Little fuss has been made about the Democratic presidential candidates’ views on higher education spending. The Higher Education and Lifetime Learning Act — proposed last year by Democrats Evan Bayh and Rahm Emanuel and now mired in Congressional committees with other pieces of political profligacy — is a helpful harbinger of their agenda.
Under the Act, an additional $1,000 tax break would be given to college students. Clinton and Obama strongly support these measures, even though the federal government already spends around $68 billion on education every year (more than inheritance and gift taxes put together), including close to $20 billion on post-secondary education.
Education is a “motherhood” area, like health, where sensible analysis is difficult and moral outrage is easy. After all, who doesn’t want our kids to get a good education?

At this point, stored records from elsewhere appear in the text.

Paper: PMC7530283
Source: Rummagene, which extracts columns of genes from supplementary tables. Genes are given as human symbols even where the study used another organism, and not in the table's order.

Column: fgene-11-00842.nxml--Gene
Caption: (Premier Biosoft International, Palo Alto, CA, United States). Meanwhile, the primer sequences for the P**2**  Gene primers used for qRT-PCRKLF4P53P21MYOD1MYHCMYOGMSTNβ-actinHSP70
Genes (7): MYOG, MYOD1, TP53, KLF4, MSTN, HSPA1A, MYH6
Gene lists read by software from the paper's tables and supplementary files (Rummagene). Names were converted to human gene symbols, whatever the organism studied; row order is not kept.

Genes (16): SMDT1, MICU1, ATF4, MCU, ALDH1A1, PROM1, LETM1, NANOG, EIF2AK3, SOX9, PSAT1, TXNRD1, MICU2, RCOR1, SLC7A11, SLC8B1
Column: ADVS-13-e07346-s002.xlsx-Supplementary_Table_10-Supplementary_Table_10_Antibodies_used_for_Western_blotting

Paper: PMC13042756
Column: aging-13-202288-s002.xlsx-CD4_T_Tumor_vs_Para_DEGs-Additional_File_1_DEGs_of_tumor_vs_para_of_T_cell_types
Caption: neutrophil activation, while decreased lymphocyte differentiation and activation in tumor samples (Figure 6B and **Additional File 1**)
Genes (273): PSME2 UTRN GPBP1 IPCEF1 CCL4 PFN1 SRGN HLA-DRB1 CD82 RPSA2 RSRP1 SLC38A1 C12orf57 GZMB APOE S100A4 PDE4D SELL ATRX CLEC2D GOLGB1 ARID5B PDE3B DOK2 SRRM2 TMOD3 MT-ND4L RIPOR2 PPP1R15A EPB41 HP1BP3 ITSN2 WFDC2 CDV3 MDFIC REL RESF1 TYMP FYN RPS6 MGAT4A H4C3 CASP8 FRMD4B GPR183 DDX3X CANX GZMA DYNLL1 TLN1 RGS2 SYTL3 CCL3 SIRAL2 CYLD SC5D HSPA6 HLA-A EZR MRPL51 SLPI EML4 SRSF7 RPL17 CREM KLF3 HIF1A FNBP4 SFRP4 LEPROTL1 LSP1 MYBL1 CTSD XRN2 ARGLU1 MRPL18 IL7R BIRC2 RNF19A ZC3H7A LPIN2 EMB RPS10 CTSB TLK1 CCR6 HLA-DRA KMT2A FTL HSP90AA1 SPTBN1 STK4 FOXP1 AKAP13 LCP1 MZT2B CYCS SMAP2 CD63 NIBAN1 PPP2R5C ZFP36L2 MT-ND3 PTGER2 JUN CAPG RPS6KA3 KLRB1 DUSP1 ANKRD36 GPX1 PTGER4 KLF2 CHD1 CFAP97 PDE4B MAF PRKX PNRC1 CEMIP2 C1QB SPOCK2 HSPB1 SF3B1 FAM177A1 BCL2 PBXIP1 ITGB1 TMEM123 YPEL3 TAX1BP1 XRN1 PRMT9 SCGB2A1 DNAJA1 CCL5 PRDM1 RGS1 IQGAP2 RBL2 MBNL1 HSPE1 AP3M2 TCEA1 CDC42 DEDD2 CXCR3 CNOT6L UBB GPR171 TOB1 PHF3 SMCHD1 SCGB1D2 ARAP2 NKG7 LGALS1 TOP2B NFKB1 PTPRC CD52 DDX39B CTSL NUCLEOLIN FNBP1 ELF1 CDKN1B LBR GAPDH WNK1 BCLAF1 IGLL5 PTPN6 BST2 MT2A RGCC RORA PIK3R1 CST3 GLIPR1 HSPA1B PDCD4 DNAJB1 SYNE2 MBP TPI1 CD28 TTC3 ANKRD11 SLFN5 SARAF AIF1 SPP1 SEC14L1 PTPRCAP YWHAZ BLTP1 EIF3A USP47 HLA-DPA1 PRRC2C TNFAIP3 CEP350 IVNS1ABP PARP8 DOCK10 SKIL TXNIP CCNL1 AHNAK HSPA8 ETS1 ANKRD36C H1-3 NFKBIZ RPS26 MATR3 ZBTB38 TYROBP ITGA4 G3BP2 SYNRG STAT4 STK17B HSPA1A IFI27 PABPC1 HLA-DPB1 TRAF3IP3 TUBA1B FKBP5 NPC2 GSPT1 RNF125 CAST CISH VPS13C APOC1 EVI2B TMF1 CD74 NR3C1 FAM107B SAMSN1 NFE2L2 PPP1CB PRKDC TNRC6B UBC ANXA2 HLA-B CHD3 RSRC2 C1QA JAK1 GPRIN3 H1-10 PAK2 PCM1 LY6E IFI16 ATF7IP APOBEC3G ZC3HAV1 ISG15 DDX17 DDX5 SET CKLF NAP1L4 PPP4R3A TUT4 PFKFB3

Column: aging-13-202288-s002.xlsx-Treg_Tumor_vs_Para_DEGs-gene
Caption: neutrophil activation, while decreased lymphocyte differentiation and activation in tumor samples (Figure 6B and **Additional File 1**)
Genes (435): CHD1 APOC1 CCR4 PTPN6 FCER1G DDX39B CDV3 SF3B1 FGL2 STAM KAT6A RAB11FIP1 CTSC ATP11B DUSP16 FNBP1 ENO1 NDUFS8 GATA3 CAPZA1 SYNGR2 PTPN22 TNFRSF9 RASGRP1 DNAJA1 SMCHD1 CD55 SELENOH LEPROTL1 METTL9 JAK1 ARHGAP5 POLR1D CCR6 ADAM12 ZFP36 MGAT1 ITGA4 YY1 DOCK10 SEC63 ALOX5AP PDE4B EPS15 PCBD1 MT2A PCSK7 MSL2 PDE7A TMF1 FRMD4B HSPA1B RASA2 ARID5A EIF4B ARPP19 SYTL3 NFKB1 GPX4 NIBAN1 TANK PTPRA SCGB2A1 DEDD2 FBXW7 SPTBN1 MIER1 ZFP36L1 MORC3 UBC SRSF6 HSPD1 TPM3 DDX3X JMJD1C USP47 MACF1 H1-4 DIAPH1 PNPLA8 RNF181 CARD8 P2RY10 ANP32E CCNL1 JOSD1 PKM SPTY2D1 SET RSRP1 BLTP1 HLA-DQA2 MAST4 TLK1 CHD3 PAK2 MATR3 FOSL2 REL SETX TUBA1B VPS37B RCAN3 PTEN BPTF CCNI ROCK1 ARID4B PICALM RSBN1 MAP3K5 KAT2B PABPC1 RAB5A YWHAZ CEMIP2 CMTM6 RBM38 RAP1A FGFR1OP2 SC5D SRGN BTG3 MT-ND2 BCL2 GLRX TOP2B ARAP2 EFHD2 MZT2B SEC11C ELF1 HACD1 RGS2 YPEL3 PRRC2B ERBIN CFLAR ZFAND5 STK17B SRSF5 SPN IGLL5 TNFRSF1B UBR5 MT1X STT3B NSD3 CSF1 PELI1 STK4 CD81 H1-3 CNOT6L DDX17 MRPS6 R3HDM2 ETS1 DUSP1 FTL GPR183 CST3 HNRNPR ZMYM2 PFKFB3 CTTNBP2NL LY6E SRRM2 TAX1BP1 RBM39 RBL2 SAMHD1 PNRC1 SLAMF1 PTP4A2 UGCG C1QA KDM5A LBR TAOK3 COA4 PIK3R1 PCBP2 SEC14L1 PPM1G CBFB AHSA1 STAT4 PARP8 RNF19A DNAJB1 FANK1 PSME2 H1-2 TGOLN2 SH3BGRL GNPTAB CD48 AHNAK CXCR3 TRIP12 EPC1 SMAP2 DNAJC3 ARGLU1 FYN SIRAL2 CCNG2 VAV3 RPS26 ID3 EPSTI1 C12orf57 HSP90AA1 ZNF331 MYH9 NFE2L2 PHF3 NCOA3 PHACTR2 IQGAP1 MBNL1 ZC2HC1A PPP4R3A CD38 GPR171 ANP32B MZB1 IL6ST CACYBP SKIC3 FNBP4 ENTPD1 ATF7IP GPRIN3 NAP1L4 DNAJA2 RHBDD2 CTSB GLIPR1 JUN ZC3HAV1 OGT EFCAB14 IFI16 ATRX WNK1 STAT3 HLA-B SLC38A1 TPM4 SLPI TUT4 ZNF292 HNRNPD NRIP1 SMC5 FOXO1 RESF1 ZBTB38 IL18R1 MYO5A NFKBIZ PDE4D DYNC1H1 GADD45A CEP55 TNKS2 EGR1 SFPQ GIMAP7 RBM5 NCK2 MRPL51 PIP4K2A KMT2C HSPA1A AFF1 BIRC3 CLDND1 UGP2 SNX9 ANTXR2 RAB9A SNRNP200 NKTR VPS13C ACSL4 RPSA2 PDCD4 CSGALNACT2 LAG3 HSPE1 IFITM1 CEP350 RHOB UBB ITM2A CBLB PPP2R5C HNRNPU CTLA4 PTPN1 GPBP1 AKIRIN2 SYAP1 LDHA MT-ND3 PHTF2 CYLD BIRC6 BCL11B IVNS1ABP TYMP ZC3H7A HSPA8 TUT7 CHN1 NUCLEOLIN H1-10 MDFIC EMB RNF145 HSPB1 PTPRC NPC2 ISCU IKZF2 PCM1 AKAP13 SKIL CD82 EML4 KIF20B SFRP4 HP1BP3 C14orf119 CDC42 LAYN RORA CHD2 EIF3A FYB1 ARL4C NR3C1 COL3A1 SRSF11 ATP6V1F APOE HSPA6 NAMPT CTSD RAB21 NAP1L1 XRN1 TGFB1 TCEA1 SYNRG PRDM1 RNF125 OSBPL8 CUL3 HMGB2 CD74 ARB2A STK39 MT-ND4L USP34 OSTF1 UBALD2 TSLIG1 C1QB BIRC2 UTRN CDK2AP2 HLA-DQB1 JUND RBPJ CYTIP ANKRD11 IL2RA ASH1L BDP1 PPP1CB RAB8B SUZ12 SLFN5 FNDC3B TNFRSF4 THRAP3 SARAF ZFP36L2 GLS GZMB TTC3 TNFAIP3 BACH1 SMARCA5 IL7R TPI1 CLEC2D OGA GSPT1 SAMSN1 ANKRD36C SPP1 SPAG9 KPNA4 SYNE2 S100A11 MALT1 PMAIP1 ARID5B HNRNPDL LCP1 ITGB1 TLN1 CREM GNG2 RHOH ITK HERC1 ICOS G3BP2 ETV7 BCLAF1 DDX24 IPCEF1 CHD4 SLC4A7 MTPN CAST CCNH FOXP1 RPS5
Column: 41380_2024_2529_MOESM2_ESM.xlsx-13-Unnamed_1
Genes (574): AASS ABI3BP ABTB2 ACOX2 ACTA2 ACTC1 ADAM12 ADAM33 ADAMTS17 ADAMTS19 ADAMTS20 ADAMTS4 ADAMTS6 ADAMTS7 ADAMTS9 ADAMTSL3 ADCY5 ADGRA2 ADGRB2 ADGRL3 ADM2 AEBP1 AFF2 AJUBA AKAP12 AKAP5 ALDH1L2 ALPK2 AMIGO2 AMOTL1 AMOTL2 ANXA3 APBB1 APLNR APLP1 AQP1 AQP4 ARFGEF3 ARHGAP23 ARHGAP24 ARHGAP28 ARHGAP29 ARMH4 ARSI ARSJ ASPG ASPN ASXL3 ATP7B ATRNL1 AXIN2 B3GALT2 B3GNT9 B4GALNT4 BACH2 BAMBI BBOF1 BCAR1 BCAS4 BCL11A BDKRB2 BDNF BGN BMP6 BMPER C1S C3orf52 CACNA1C CACNA2D1 CADM3 CAMK2A CAND2 CAP2 CAPN6 CAV2 CAVIN1 CAVIN3 CCDC8 CCDC80 CCKBR CCN1 CCN2 CD200 CD248 CDC42EP5 CDH11 CDH2 CDH7 CDKN2B CEP126 CERCAM CGNL1 CGREF1 CHAC1 CHAT CHGB CHN1 CHRDL2 CHRNA3 CHST3 CHSY3 CILP CILP2 CKAP4 CLIP3 CLMP CLSTN2 CLU CNKSR2 CNKSR3 CNN3 CNTFR CNTN5 CNTN6 COBLL1 COL11A1 COL12A1 COL15A1 COL16A1 COL1A1 COL1A2 COL21A1 COL27A1 COL2A1 COL3A1 COL4A1 COL4A2 COL4A5 COL5A1 COL5A2 COL6A3 COL8A1 COPZ2 CPXM2 CRABP1 CRACD CRB2 CREB3L1 CRIM1 CRIP2 CRISPLD2 CSGALNACT1 CSPG4 CSRP2 CTDSPL CTNND2 CTTN CXCL14 CYB5R2 CYP2W1 DAAM2 DACT1 DCHS1 DCN DDR2 DES DKK3 DLC1 DLK1 DMRTA1 DNAJC6 DOCK9 DPP10 DPP4 DPYSL3 DSC3 DSG2 DUSP8 DYNC1I1 DZIP1 EBF4 ECE1 EFEMP2 EFNB2 EGFL6 EGLN3 EHD2 EHD3 EMILIN1 EMP2 ENAH ENDOD1 ENPP1 EPHA7 EPHB4 EPS8L2 ETNK2 EXT1 F2RL2 F3 FAM163A FAM229B FAT3 FAT4 FBLN2 FBN1 FBXL2 FERMT1 FERMT2 FGF10 FGF13 FGF2 FGFR2 FHOD3 FIBIN FILIP1 FJX1 FKBP10 FLRT2 FLRT3 FLT1 FLT3 FMOD FN1 FRAS1 FREM1 FRMD6 FST FSTL1 FSTL3 FXYD6 GABRA2 GABRQ GALNT13 GAP43 GDF7 GFPT2 GHR GJA1 GLT8D2 GNG11 GPC3 GPER1 GPR176 GPRC5A GPRC5B GPSM1 GPX8 GREB1L GRID1 GXYLT2 HAND2 HAS2 HEPH HGF HIF3A HMCN1 HOXC6 HOXC8 HPX HS6ST2 HSPA12A HSPB6 HSPB8 HUNK IGDCC4 IGF2 IGFBP5 IGSF9B INHBE INMT INSYN1 INSYN2A IRS1 ISLR ITGA1 ITGA11 ITM2A JAM3 JCAD JPH1 JPH2 KANK4 KAZALD1 KCND3 KCNE4 KCNH2 KCNJ3 KCNK1 KCNK3 KCNMA1 KCNN2 KCTD16 KDELR3 KDR KIAA1549 KIF26A KIRREL1 KLF2 KLHDC7B KRT19 KRT8 LAMA1 LAMA2 LAMB1 LAMC2 LAMC3 LARGE2 LEFTY2 LGALS3BP LIMS2 LIN7A LMCD1 LMOD1 LOX LOXL1 LOXL2 LPO LRCH2 LRFN5 LRP2 LRP4 LRRC32 LRRC4B LRRC4C LRRN2 LSAMP LTBP1 LUM LZTS1 MAB21L2 MAGEL2 MAP1A MAP1B MAP9 MATCAP2 MATN2 MATN3 MCAM MCTP2 MDK MEOX1 MEST MFAP4 MFAP5 MGP MID1 MME MMP16 MMP2 MMP28 MOXD1 MSRB3 MXRA5 MXRA8 MYH10 MYL4 MYL7 MYL9 MYOCD MYRF NAALAD2 NALF1 NAP1L3 NAV2 NCKAP1 NDFIP2 NEBL NEK5 NELL1 NFATC4 NFIX NID2 NNMT NOG NOX4 NPNT NRXN1 NSG1 NXPH4 NYNRIN ODAPH OGN OLFML2A OPRD1 OR51E2 P3H4 PABPC4L PALM PARD3 PAWR PBX1 PCDH10 PCDH18 PCDHAC2 PCOLCE PCSK6 PDE5A PDGFRB PDLIM3 PDPN PDZD2 PDZRN3 PEG10 PERP PFN2 PGM5 PHGDH PHLDB2 PITX1 PITX2 PKHD1L1 PKNOX2 PKP2 PLAC9 PLCE1 PLD5 PLPP3 PLPPR4 PLS3 PLSCR4 PLXNA4 PNMA2 POSTN PPEF1 PPL PRDM6 PRELP PRKD1 PSAT1 PTGES PTGFR PTK7 PTPRD PTPRF PTPRS PTPRT PTPRU PURG PYGO1 RAB36 RAB3B RADIL RAI14 RASGRF2 RBPMS RBPMS2 RCN1 RELN RETREG1 RFLNA RGS4 RGS5 RGS9 RIMS1 RIMS2 RND3 RNF112 RNF150 RNF152 ROBO2 ROR1 RSPO2 RTL1 RYR2 S1PR3 SALL2 SAMD5 SBSPON SCARA3 SCARF2 SCG2 SCN8A SCRG1 SCUBE1 SDK2 SELENBP1 SELENOM SEMA3B SEMA6A SEMA6D SERPINE2 SFRP1 SGCD SGCE SH3D19 SH3GL3 SHROOM3 SHROOM4 SLC18A3 SLC22A17 SLC22A3 SLC24A3 SLC2A10 SLC39A2 SLC6A17 SLC6A9 SLIT2 SLIT3 SLITRK5 SMAD3 SMAD9 SMO SMTNL2 SNAI2 SORBS2 SORCS2 SOX13 SOX6 SPARC SPEG SPOCK1 SPON1 SPON2 SPTBN2 SSC5D SSTR1 ST6GALNAC3 ST6GALNAC5 STC2 STRA6 STXBP5L STXBP6 SV2A SVEP1 SYBU SYNC SYNM SYNPO SYNPO2 TAC3 TAFA5 TAGLN TBX2 TCF7L1 TEAD3 TEK TENM3 TENT5C TGFB1I1 TGFB3 TGFBR3 TINAGL1 TLCD4 TMCC2 TMEM132A TMEM151A TMEM45A TMEM47 TMEM88 TMEM98 TNC TNFRSF19 TNFRSF25 TNNC1 TNNT2 TNS1 TPM1 TRHDE TRIM2 TRO TRPC1 TSKU TSPAN5 TSPAN9 TTLL7 TUSC3 UACA UCHL1 VAT1L VCAN VLDLR VTN WFDC1 WNT2 WTIP WWTR1 XRCC4 YAP1 ZC3H12B ZFHX4 ZNF185 ZNF395 ZNF853

Column: 41380_2024_2529_MOESM2_ESM.xlsx-14-HT_minocycline_vs_HT; 41380_2024_2529_MOESM2_ESM.xlsx-14-Unnamed_1
Genes (94): AASS ACTG2 ADAMTS6 ADGRB2 AK4 ALDH1L2 ALPK2 ANGPTL2 ARHGAP23 ARHGAP28 ARSI C1S C6orf132 CCL4 CILP2 CLGN COL21A1 COL2A1 COPZ2 CSRP2 CYP2W1 DOCK6 DOCK9 EFNA5 EGFL6 EPS8L2 FAT3 FGFR2 FOSB FST G0S2 GDF7 GLI2 GLT8D2 GRID1 GUCY1A1 GULP1 HAND2 HGF HIF3A HSPG2 IGF2 IGFBP7 JPH1 KAZN KCNE4 KCTD16 LIMS2 LOXL2 LTBP1 MDK MFAP4 MID1 MLXIPL MXRA8 MYRF NFIX NNMT NRXN3 OGN OSBPL10 P4HA3 PALM PCDH10 PHLDB2 PLCE1 PLXNA4 RAB3B RASL10B RNF152 SCRG1 SEMA6A SERPINE1 SGCE SH3D19 SHROOM3 SOX6 SPEG SPON2 ST6GALNAC5 SUSD5 SVEP1 TAGLN TENM3 TGFB1I1 TGFBR3 THBS1 TLCD4 TSPAN5 TTC39B TUSC3 UACA YAP1 YPEL1

Column: 41380_2024_2529_MOESM2_ESM.xlsx-15-Ctrl_sulforaphane_vs_Ctrl
Genes (196): ABCA1 ABCB4 ABCB6 ACE ADAM23 ADD2 ADM AGR2 ALDOC ANKRD55 ARHGAP8 ASNS B3GNT6 B3GNT7 C1orf115 CA12 CACNA1G CACNA1H CBR3 CCL22 CCR6 CCR7 CD101 CD1A CD1C CD1E CD207 CD244 CD300E CD5L CD74 CDH1 CDH20 CDKN2C CEACAM4 CES1 CFAP54 CFAP73 CGN CIITA CIMAP3 CIT CKB CLEC4F CLEC5A CLNK CNFN COL24A1 CX3CR1 CXCR3 CYSLTR2 DCDC2 DDIAS DEPDC1B DERL3 E2F7 E2F8 EBI3 EGR1 EGR2 EHF ENHO EPHX1 ESCO2 EXPH5 F13A1 F8 FAM111B FAM177B FCER1A FCGBP FCGR2B FCRL4 FOSB GABRA3 GAPT GASK1A GCLM GGTA1 GLT1D1 GNAO1 H2BC14 H3C13 HES1 HGD HLA-DOA HLA-DPA1 HLA-DPB1 HLA-DQA1 HLA-DQB1 HLA-DQB2 HLA-DRA HLA-DRB1 HLA-F HMGCS1 HMMR HMOX1 HPGD HTR2C IGF1 IKZF3 IL19 ITGA2B ITGB7 ITPR3 KCNA5 KCNMB1 KIT KITLG LCK LPAR3 LPAR5 LRRC36 LSR MANEAL MAP2K6 MAPK15 MARVELD2 ME1 MEIOC MKI67 MND1 MPEG1 MPZL2 MS4A4A MS4A4E MX1 MX2 MYBL2 MYBPC2 NCAM1 NEK2 NLRP12 NMT2 NOTCH4 NQO1 NRXN2 OASL OLFM2 OSGIN1 P2RX6 P2RY10 PANX2 PCDH12 PCDHGA3 PCDHGA6 PDE3B PDGFB PIEZO2 PIR PKD1L3 PLB1 PODNL1 POLN PPM1J PSMB9 REEP1 RHOJ RUFY4 SCN4B SCN5A SCN9A SELL SELPLG SEMA4A SHE SIGLEC1 SIGLEC15 SLC12A3 SLC18A2 SLC39A2 SLC48A1 SMPD3 SMPDL3B SPNS3 SPTA1 SRXN1 STING1 SYT1 TACSTD2 TALDO1 TLR10 TMEM236 TMT1B TNFRSF11A TNFRSF9 TNFSF10 TNNT1 TRPC6 TSGA10IP TUBA4A VEGFD VIPR1 XAF1 XKR4 ZC3H12B

Column: 41380_2024_2529_MOESM2_ESM.xlsx-15-Unnamed_1
Genes (198): ABCA1 ABCB4 ABCB6 ACE ADAM23 ADD2 ADM AGR2 ALDOC ANKRD55 ARHGAP8 ASNS B3GNT6 B3GNT7 C1orf115 CA12 CACNA1G CACNA1H CBR3 CCL22 CCR6 CCR7 CD101 CD1A CD1C CD1E CD207 CD244 CD300E CD5L CD74 CDH1 CDH20 CDKN2C CEACAM4 CES1 CFAP54 CFAP73 CGN CIITA CIMAP3 CIT CKB CLEC4F CLEC5A CLNK CNFN COL24A1 CX3CR1 CXCR3 CYP2B6 CYSLTR2 DCDC2 DDIAS DEPDC1B DERL3 E2F7 E2F8 EBI3 EGR1 EGR2 EHF ENHO EPHX1 ESCO2 EXPH5 F13A1 F8 FAM111B FAM177B FCER1A FCGBP FCGR2B FCGR2C FCRL4 FOSB GABRA3 GAPT GASK1A GCLM GGTA1 GLT1D1 GNAO1 H2BC14 H3C13 HES1 HGD HLA-DOA HLA-DPA1 HLA-DPB1 HLA-DQA1 HLA-DQB1 HLA-DQB2 HLA-DRA HLA-DRB1 HLA-F HMGCS1 HMMR HMOX1 HPGD HTR2C IGF1 IKZF3 IL19 ITGA2B ITGB7 ITPR3 KCNA5 KCNMB1 KIT KITLG LCK LPAR3 LPAR5 LRRC36 LSR MANEAL MAP2K6 MAPK15 MARVELD2 ME1 MEIOC MKI67 MND1 MPEG1 MPZL2 MS4A4A MS4A4E MX1 MX2 MYBL2 MYBPC2 NCAM1 NEK2 NLRP12 NMT2 NOTCH4 NQO1 NRXN2 OASL OLFM2 OSGIN1 P2RX6 P2RY10 PANX2 PCDH12 PCDHGA3 PCDHGA6 PDE3B PDGFB PIEZO2 PIR PKD1L3 PLB1 PODNL1 POLN PPM1J PSMB9 REEP1 RHOJ RUFY4 SCN4B SCN5A SCN9A SELL SELPLG SEMA4A SHE SIGLEC1 SIGLEC15 SLC12A3 SLC18A2 SLC39A2 SLC48A1 SMPD3 SMPDL3B SPNS3 SPTA1 SRXN1 STING1 SYT1 TACSTD2 TALDO1 TLR10 TMEM236 TMT1B TNFRSF11A TNFRSF9 TNFSF10 TNNT1 TRPC6 TSGA10IP TUBA4A VEGFD VIPR1 XAF1 XKR4 ZC3H12B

But whether policies affect inquisitive “youth” or endearing children, public spending requires sober analysis. Such analysis, however, is generally not to the liking of the indiscriminately-caring, who like to foist the cost of their pet projects on others.
In fact, economic arguments for additional education spending are hard to make. Rather, a total withdrawal of federal subsidies and a tax on college students may be the best way forward.
THE OLD ARGUMENT for spending public money on education goes back to Adam Smith, who noted in 1776 that “the state derives no inconsiderable advantage from educating the common people.” Left to their own devices, people would not get enough schooling. Even Milton Friedman conceded that in a “stable and democratic society … a minimum degree of literacy and knowledge” might leave a role for government.
A literate, numerate, and civic-minded population will yield a public dividend of lower crime rates, enhanced democratic participation, and higher labor productivity. Indeed, since Smith’s time state subsidy and compulsion of education has helped pull the vast bulk of society from inert ignorance to 99 percent literacy in the U.S. today, up from around 50 percent at Independence.
However, private incentives to read and write have strengthened considerably since mandatory education was imposed in the U.S. in the mid-19th century, even among the poor. Back then, the state interfered with poor parents’ desire to send their skinny children to work. Today it is difficult to succeed at the supermarket, let alone find a job, without basic literacy.
I doubt whether all today’s “poor” parents would avoid educating their obese children if government did not insist, especially if income taxes extracted from the working classes were cut by an amount equal to total federal and state education spending, about $600 billion, or $13,000 annually for each of the poorest 40 percent of U.S. households — child or no child.
Nevertheless, for children of the very poor or very careless, state compulsion and provision of basic education remains necessary even today, if only to ensure the truly brilliant among us are not hampered by an unfortunate birth. Smith’s and Friedman’s arguments carry weight for primary and secondary education.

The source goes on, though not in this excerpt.